PROVIDED MATERIAL:
[Genes]
- FASN (119842806): fatty acid synthase [K00665; EC 2.3.1.85]
- PYGB (119853018): glycogen phosphorylase, brain form [K00688; EC 2.4.1.1]
- PYGL (119856920): glycogen phosphorylase, liver form isoform X1 [K00688; EC 2.4.1.1]
- PYGM (119858484): glycogen phosphorylase, muscle form [K00688; EC 2.4.1.1]
- GYS1 (119847073): glycogen [starch] synthase, muscle [K00693; EC 2.4.1.11]
- GYS2 (119849820): glycogen [starch] synthase, liver [K00693; EC 2.4.1.11]
- 119848696: hexokinase-2 isoform X1 [K00844; EC 2.7.1.1]
- 119858292: hexokinase-1 [K00844; EC 2.7.1.1]
- HKDC1 (119858293): hexokinase HKDC1 isoform X1 [K00844; EC 2.7.1.1]
- HK3 (119860045): hexokinase-3 isoform X3 [K00844; EC 2.7.1.1]
- PHKG1 (119844600): phosphorylase b kinase gamma catalytic chain, skeletal muscle/heart isoform [K00871; EC 2.7.11.19]
- PHKG2 (119856532): phosphorylase b kinase gamma catalytic chain, liver/testis isoform isoform X3 [K00871; EC 2.7.11.19]
- PIK3CD (119845209): phosphatidylinositol 4,5-bisphosphate 3-kinase catalytic subunit delta isoform isoform X1 [K00922; EC 2.7.1.153]
- PIK3CA (119861084): phosphatidylinositol 4,5-bisphosphate 3-kinase catalytic subunit alpha isoform isoform X1 [K00922; EC 2.7.1.153]
- PIK3CB (119861295): phosphatidylinositol 4,5-bisphosphate 3-kinase catalytic subunit beta isoform isoform X1 [K00922; EC 2.7.1.153]
- 119848915: glucose-6-phosphatase catalytic subunit 1-like [K01084; EC 3.1.3.9]
- 119849051: glucose-6-phosphatase catalytic subunit 1-like isoform X1 [K01084; EC 3.1.3.9]
- G6PC3 (119849112): glucose-6-phosphatase 3 isoform X1 [K01084; EC 3.1.3.9]
- G6PC2 (119863388): glucose-6-phosphatase 2 [K01084; EC 3.1.3.9]
- INPP5A (119858503): inositol polyphosphate-5-phosphatase A isoform X1 [K01106; EC 3.1.3.56]
- PCK1 (119841991): phosphoenolpyruvate carboxykinase, cytosolic [GTP] [K01596; EC 4.1.1.32]
- ACACB (119843568): LOW QUALITY PROTEIN: acetyl-CoA carboxylase 2 [K01946; EC 6.4.1.2, 6.3.4.14, 2.1.3.15]
- CALML6 (119845202): calmodulin-like protein 6 [K02183]
- CALM3 (119847248): calmodulin-3 [K02183]
- CALM2 (119853029): calmodulin-2 [K02183]
- CALM1 (119857041): calmodulin-1 [K02183]
- 119859452: calmodulin-1-like [K02183]
- CALML4 (119862923): calmodulin-like protein 4 [K02183]
- PIK3R2 (119848340): phosphatidylinositol 3-kinase regulatory subunit beta isoform X1 [K02649]
- PIK3R1 (119855572): phosphatidylinositol 3-kinase regulatory subunit alpha isoform X1 [K02649]
- 119859766: phosphoinositide-3-kinase regulatory subunit alpha/beta/delta [K02649]
- HRAS (119857099): GTPase HRas [K02833]
- RPS6 (119855393): small subunit ribosomal protein S6e [K02991]
- GSK3B (119853584): glycogen synthase kinase-3 beta isoform X1 [K03083; EC 2.7.11.26]
- SOS1 (119853924): son of sevenless homolog 1 isoform X1 [K03099]
- SOS2 (119857021): son of sevenless homolog 2 isoform X1 [K03099]
- EIF4E (119854467): translation initiation factor 4E [K03259]
- EIF4E1B (119860780): translation initiation factor 4E [K03259]
- EIF4E2 (119861358): translation initiation factor 4E [K03259]
- 119856419: fructose-1,6-bisphosphatase isozyme 2 [K03841; EC 3.1.3.11]
- FBP1 (119856420): fructose-1,6-bisphosphatase 1 [K03841; EC 3.1.3.11]
- 119845780: cAMP-dependent protein kinase catalytic subunit alpha-like [K04345; EC 2.7.11.11]
- 119845833: LOW QUALITY PROTEIN: cAMP-dependent protein kinase catalytic subunit alpha-like [K04345; EC 2.7.11.11]
- 119845878: cAMP-dependent protein kinase catalytic subunit alpha isoform X1 [K04345; EC 2.7.11.11]
- PRKACB (119860147): cAMP-dependent protein kinase catalytic subunit beta isoform X1 [K04345; EC 2.7.11.11]
- GRB2 (119842878): growth factor receptor-bound protein 2 isoform X1 [K04364]
- BRAF (119849953): serine/threonine-protein kinase B-raf isoform X3 [K04365; EC 2.7.11.1]
- RAF1 (119858193): RAF proto-oncogene serine/threonine-protein kinase isoform X1 [K04366; EC 2.7.11.1]
- MAP2K1 (119862496): dual specificity mitogen-activated protein kinase kinase 1 isoform X1 [K04368; EC 2.7.12.2]
- MAP2K2 (119848307): dual specificity mitogen-activated protein kinase kinase 2 [K04369; EC 2.7.12.2]
- MAPK1 (119843641): LOW QUALITY PROTEIN: mitogen-activated protein kinase 1 [K04371; EC 2.7.11.24]
- 119857894: mitogen-activated protein kinase 1-like [K04371; EC 2.7.11.24]
- MKNK2 (119848224): MAP kinase-interacting serine/threonine-protein kinase 2 [K04372; EC 2.7.11.1]
- MKNK1 (119860092): MAP kinase-interacting serine/threonine-protein kinase 1 isoform X1 [K04372; EC 2.7.11.1]
- ELK1 (119847159): ETS domain-containing protein Elk-1 isoform X1 [K04375]
- CRKL (119843596): LOW QUALITY PROTEIN: crk-like protein [K04438]
- CRK (119844496): adapter molecule crk isoform X1 [K04438]
- MAPK10 (119854416): mitogen-activated protein kinase 10 isoform X6 [K04440; EC 2.7.11.24]
- MAPK8 (119858546): mitogen-activated protein kinase 8 isoform X1 [K04440; EC 2.7.11.24]
- MAPK9 (119859742): mitogen-activated protein kinase 9 isoform X2 [K04440; EC 2.7.11.24]
- AKT2 (119847363): RAC-beta serine/threonine-protein kinase [K04456; EC 2.7.11.1]
- AKT3 (119853376): RAC-gamma serine/threonine-protein kinase isoform X1 [K04456; EC 2.7.11.1]
- AKT1 (119856834): RAC-alpha serine/threonine-protein kinase isoform X1 [K04456; EC 2.7.11.1]
- 119857525: insulin-like [K04526]
- INSR (119848198): LOW QUALITY PROTEIN: insulin receptor [K04527; EC 2.7.10.1]
- RPS6KB1 (119844714): ribosomal protein S6 kinase beta-1 isoform X1 [K04688; EC 2.7.11.1]
- RPS6KB2 (119857548): ribosomal protein S6 kinase beta-2 isoform X1 [K04688; EC 2.7.11.1]
- SOCS1 (119862532): suppressor of cytokine signaling 1 [K04694]
- 119846203: suppressor of cytokine signaling 2-like [K04695]
- SOCS2 (119849830): suppressor of cytokine signaling 2 [K04695]
- SOCS3 (119842904): suppressor of cytokine signaling 3 [K04696]
- 119847228: suppressor of cytokine signaling 3-like [K04696]
- SOCS4 (119857675): LOW QUALITY PROTEIN: suppressor of cytokine signaling 4 [K04697]
- CBL (119846645): E3 ubiquitin-protein ligase CBL [K04707; EC 2.3.2.27]
- CBLC (119848059): LOW QUALITY PROTEIN: E3 ubiquitin-protein ligase CBL-C [K04707; EC 2.3.2.27]
- PRKAR1A (119842717): cAMP-dependent protein kinase regulator [K04739]
- PRKAR2B (119851171): cAMP-dependent protein kinase regulator [K04739]
- PRKAR2A (119858831): cAMP-dependent protein kinase regulator [K04739]
- PRKAR1B (119862477): cAMP-dependent protein kinase regulator [K04739]
- PTPRF (119859942): receptor-type tyrosine-protein phosphatase F isoform X1 [K05695; EC 3.1.3.48]
- PTPN1 (119841549): tyrosine-protein phosphatase non-receptor type 1 isoform X1 [K05696; EC 3.1.3.48]
- PRKCI (119861159): protein kinase C iota type isoform X1 [K06069; EC 2.7.11.13]
- SORBS1 (119858570): sorbin and SH3 domain containing protein 1 [K06086]
- PPP1CC (119843648): serine/threonine-protein phosphatase PP1-gamma catalytic subunit [K06269; EC 3.1.3.16]
- PPP1CB (119853202): serine/threonine-protein phosphatase PP1-beta catalytic subunit isoform X1 [K06269; EC 3.1.3.16]
- PPP1CA (119857354): serine/threonine-protein phosphatase PP1-alpha catalytic subunit [K06269; EC 3.1.3.16]
- PDPK1 (119863008): 3-phosphoinositide-dependent protein kinase 1 isoform X3 [K06276; EC 2.7.11.1]
- RAPGEF1 (119844178): Rap guanine nucleotide exchange factor 1 [K06277]
- SHC1 (119847945): SHC-transforming protein 1 [K06279]
- IRS2 (119849243): insulin receptor substrate 2 [K07187]
- IRS4 (119861304): insulin receptor substrate 2 [K07187]
- LIPE (119847955): hormone-sensitive lipase [K07188; EC 3.1.1.79]
- PPP1R3E (119842076): protein phosphatase 1 regulatory subunit 3A/B/C/D/E [K07189]
- PPP1R3D (119842292): protein phosphatase 1 regulatory subunit 3A/B/C/D/E [K07189]
- 119848683: protein phosphatase 1 regulatory subunit 3A/B/C/D/E [K07189]
- PPP1R3B (119855118): protein phosphatase 1 regulatory subunit 3A/B/C/D/E [K07189]
- PPP1R3A (119855452): protein phosphatase 1 regulatory subunit 3A/B/C/D/E [K07189]
- PPP1R3C (119858782): protein phosphatase 1 regulatory subunit 3A/B/C/D/E [K07189]
- PHKB (119841300): phosphorylase kinase alpha/beta subunit [K07190]
- PHKA1 (119861447): phosphorylase kinase alpha/beta subunit [K07190]
- PHKA2 (119862103): phosphorylase kinase alpha/beta subunit [K07190]
- SLC2A4 (119849329): MFS transporter, SP family, solute carrier family 2 (facilitated glucose transporter), member 4 [K07191]
- FLOT1 (119843171): flotillin-1 isoform X1 [K07192]
- FLOT2 (119844807): flotillin-2 isoform X3 [K07192]
- SH2B2 (119844467): SH2B adapter protein 2 [K07193]
- RHOQ (119852764): Ras homolog gene family, member Q [K07194]
- EXOC7 (119842700): exocyst complex component 7 isoform X3 [K07195]
- TRIP10 (119845631): thyroid hormone receptor interactor 10 [K07196]
- SREBF1 (119862886): LOW QUALITY PROTEIN: sterol regulatory element-binding protein 1 [K07197]
- PRKAA1 (119855791): 5'-AMP-activated protein kinase catalytic subunit alpha-1 isoform X1 [K07198; EC 2.7.11.31]
- PRKAA2 (119860739): 5'-AMP-activated protein kinase catalytic subunit alpha-2 [K07198; EC 2.7.11.31]
- PRKAB1 (119843979): 5'-AMP-activated protein kinase, regulatory beta subunit [K07199]
- PRKAB2 (119860646): 5'-AMP-activated protein kinase, regulatory beta subunit [K07199]
- PRKAG1 (119845772): 5'-AMP-activated protein kinase, regulatory gamma subunit [K07200]
- PRKAG2 (119850745): 5'-AMP-activated protein kinase, regulatory gamma subunit [K07200]
- PRKAG3 (119863429): 5'-AMP-activated protein kinase, regulatory gamma subunit [K07200]
- FOXO1 (119854489): forkhead box protein O1 [K07201]
- PPARGC1A (119855311): alpha peroxisome proliferator-activated receptor gamma coactivator 1-alpha [K07202]
- MTOR (119845156): serine/threonine-protein kinase mTOR isoform X3 [K07203; EC 2.7.11.1]
- RPTOR (119842739): regulatory associated protein of mTOR [K07204]
- 119848811: eukaryotic translation initiation factor 4E binding protein 1 [K07205]
- TSC1 (119844105): hamartin isoform X2 [K07206]
- TSC2 (119862521): tuberin isoform X3 [K07207]
- RHEB (119851344): GTP-binding protein Rheb isoform X1 [K07208]
- IKBKB (119848740): inhibitor of nuclear factor kappa-B kinase subunit beta isoform X3 [K07209; EC 2.7.11.10]
- 119847080: GTPase HRas-like [K07827]
- KRAS (119854719): GTPase KRas isoform X1 [K07827]
- NRAS (119846218): GTPase NRas [K07828]
- ARAF (119847238): serine/threonine-protein kinase A-Raf [K08845; EC 2.7.11.1]
- ACACA (119844698): acetyl-CoA carboxylase 1 isoform X3 [K11262; EC 6.4.1.2, 6.3.4.14, 2.1.3.15]
- PKLR (119847784): LOW QUALITY PROTEIN: pyruvate kinase PKLR [K12406; EC 2.7.1.40]
- GCK (119848667): hexokinase-4 isoform X2 [K12407; EC 2.7.1.2]
- PDE3B (119857154): cGMP-inhibited 3',5'-cyclic phosphodiesterase B [K13296; EC 3.1.4.17]
- INPPL1 (119857853): LOW QUALITY PROTEIN: phosphatidylinositol 3,4,5-trisphosphate 5-phosphatase 2 [K15909; EC 3.1.3.86]
- 119861278: phosphatidylinositol 3,4,5-trisphosphate 5-phosphatase 2-like isoform X1 [K15909; EC 3.1.3.86]
- IRS1 (119861884): insulin receptor substrate 1 [K16172]
- SHC2 (119848306): SHC-transforming protein 2 [K17447]
- SHC3 (119856341): SHC-transforming protein 3 [K17448]
- SHC4 (119862189): SHC-transforming protein 4 [K17449]
- TBC1D4 (119850084): TBC1 domain family member 4 [K17902]
- PRKCZ (119844928): protein kinase C zeta type isoform X1 [K18952; EC 2.7.11.13]
- CBLB (119858421): E3 ubiquitin-protein ligase CBL-B isoform X1 [K22517; EC 2.3.2.27]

WORK INSTRUCTIONS:
Copy out all lines of the listing where the word "factor" appears.

YOUR SOLUTION:
- EIF4E (119854467): translation initiation factor 4E [K03259]
- EIF4E1B (119860780): translation initiation factor 4E [K03259]
- EIF4E2 (119861358): translation initiation factor 4E [K03259]
- GRB2 (119842878): growth factor receptor-bound protein 2 isoform X1 [K04364]
- RAPGEF1 (119844178): Rap guanine nucleotide exchange factor 1 [K06277]
- 119848811: eukaryotic translation initiation factor 4E binding protein 1 [K07205]
- IKBKB (119848740): inhibitor of nuclear factor kappa-B kinase subunit beta isoform X3 [K07209; EC 2.7.11.10]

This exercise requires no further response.